City: New Delhi
Date: Thu, 2011/12/08 – 6:30pm
Price: Free entry
Writers, Etc.
Thursday 8 December 2011, 06:30 pm
M.L. Bhartia Auditorium, Alliance Francaise de Delhi
Salah Stétié is a Lebanese writer and poet who writes in the French language. During the time of his birth, in 1929, Lebanon was a French-protectorate. He has also served in various diplomatic positions for Lebanon in countries such as Morocco and France. Although his mother tongue is Arabic, Stetie choses to write in French due to the sentiment that the Arabic language is outdated.
Salah Stetie was born on the 28th of December, 1929 in Beirut. His father, Mahmoud Stetie, was a teacher and Arabic poet who provided his son with a solid foundation in Arabic and Muslim culture.
In his native country, he studied Letters and Law. He then studied Orientalism at the Sorbonne in 1951 under a scholarship. His time in Paris proved influential; he published the books Le Voyage D’Alep and Mercure De France, and became friends with a number of French poets including Yves Bonnefoy. Paris became one of two “mental poles” for Stetie; this is to say, he came to think of himself just as much a Francophone and Parisian as he did an Arab and Lebanese. In 1955 he returned to Lebanon where taught at the Lebanese Academy of Beaux-Arts, Graduate School of Arts of Beirut, and the University of Beirut, where he taught until 1961 when his diplomatic career began.
In the 1960s, he served as Lebanese Cultural Diplomat in Paris and Occidental Europe, and also, as UNESCO delegate for Lebanon. In 1982 he began a tenure as Lebanese diplomat in the Netherlands, a position he held until 1984 when he was appointed as diplomat in Morocco. In 1987 he was appointed Secretary General of the Department of Foreign Affairs in his home country, before returning to his diplomatic position in the Netherlands in 1991. In 1992, he retired to Tremblay-sur-Mauldres.

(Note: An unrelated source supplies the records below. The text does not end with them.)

Fatty acid degradation - Corynebacterium kalinowskii
KEGG pathway ckw00071
Organism: Corynebacterium kalinowskii (Prokaryotes > Bacteria > Actinomycetota > Corynebacterium)
Class: Metabolism > Lipid metabolism

Reactions
* trans-Hexadec-2-enoyl-CoA <=> (S)-3-Hydroxyhexadecanoyl-CoA. (S)-3-Hydroxyhexadecanoyl-CoA <=> trans-Hexadec-2-enoyl-CoA + H2O (R04738, EC 4.2.1.17). Catalysed by enoyl-CoA hydratase: echA1 (CKALI_01230).
* trans-Tetradec-2-enoyl-CoA <=> (S)-3-Hydroxytetradecanoyl-CoA. (S)-3-Hydroxytetradecanoyl-CoA <=> trans-Tetradec-2-enoyl-CoA + H2O (R04740, EC 4.2.1.17). Catalysed by enoyl-CoA hydratase: echA1.
* 2-trans-Dodecenoyl-CoA <=> (S)-3-Hydroxydodecanoyl-CoA. (S)-3-Hydroxydodecanoyl-CoA <=> 2-trans-Dodecenoyl-CoA + H2O (R04170, EC 4.2.1.17). Catalysed by enoyl-CoA hydratase: echA1.
* trans-Dec-2-enoyl-CoA <=> (S)-Hydroxydecanoyl-CoA. (S)-Hydroxydecanoyl-CoA <=> trans-Dec-2-enoyl-CoA + H2O (R04744, EC 4.2.1.17). Catalysed by enoyl-CoA hydratase: echA1.
* trans-Oct-2-enoyl-CoA <=> (S)-3-Hydroxyoctanoyl-CoA. (S)-3-Hydroxyoctanoyl-CoA <=> trans-Oct-2-enoyl-CoA + H2O (R04746, EC 4.2.1.17). Catalysed by enoyl-CoA hydratase: echA1.
* trans-Hex-2-enoyl-CoA <=> (S)-Hydroxyhexanoyl-CoA. (S)-Hydroxyhexanoyl-CoA <=> trans-Hex-2-enoyl-CoA + H2O (R04749, EC 4.2.1.17). Catalysed by enoyl-CoA hydratase: echA1.
* 3-Oxohexanoyl-CoA <=> Butanoyl-CoA + Acetyl-CoA. Acetyl-CoA + Butanoyl-CoA <=> CoA + 3-Oxohexanoyl-CoA (R01177, EC 2.3.1.9). Catalysed by acetyl-CoA C-acetyltransferase: CKALI_01220.
* Crotonoyl-CoA <=> (S)-3-Hydroxybutanoyl-CoA. (S)-3-Hydroxybutanoyl-CoA <=> Crotonoyl-CoA + H2O (R03026, EC 4.2.1.17). Catalysed by enoyl-CoA hydratase: echA1.
* Acetoacetyl-CoA <=> Acetyl-CoA. 2 Acetyl-CoA <=> CoA + Acetoacetyl-CoA (R00238, EC 2.3.1.9). Catalysed by acetyl-CoA C-acetyltransferase: CKALI_01220.
* Hexadecanoic acid <=> Palmitoyl-CoA. ATP + Hexadecanoic acid + CoA <=> AMP + Palmitoyl-CoA + Diphosphate (R01280, EC 6.2.1.3). Catalysed by long-chain-fatty-acid---CoA ligase: CKALI_03545, fadD1 (CKALI_10580), fadD2 (CKALI_10585).
* Glutaryl-CoA => Crotonoyl-CoA. Glutaryl-CoA + FAD <=> FADH2 + Crotonoyl-CoA + CO2 (R02487, EC 1.3.8.6). Catalysed by glutaryl-CoA dehydrogenase: mmgC (CKALI_01250).
* Primary alcohol <=> Aldehyde. Primary alcohol + NAD+ <=> Aldehyde + NADH + H+ (R00623, EC 1.1.1.1). Catalysed by alcohol dehydrogenase, propanol-preferring: adh (CKALI_01395).

Modules complete in this genome
* beta-Oxidation, acyl-CoA synthesis (M00086)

Giuseppe Conte, Italian poet, novelist, and translator, was born in Imperia in 1945.
He received a degree in Literature from Milan’s Statale University in 1968. His first publication was a book of literary criticism entitled La metafora barocca. His debut as a poet came six years later with the publication of La Parola Innamorata in 1978. His follow-up poetry anthology, La Stagione, was published in 1988 and was awarded the Montale Prize. Conte has translated many English works into Italian, including that of Shelley, D.H. Lawrence, Walt Whitman, and William Blake, and has worked as both an editor and essayist for several literary publications.
In 1997, his first full-length book of poetry, L’Oceano e il ragazzo, was translated into English as The Ocean and the Boy. His most recent works of poetry include New Songs (2001), Letters to the Desperate Spring (2002), andWounds and Revival (2006). His recent works of fiction include The Third Officer (2002), The House of Waves(2005), and The Adulteress (2008).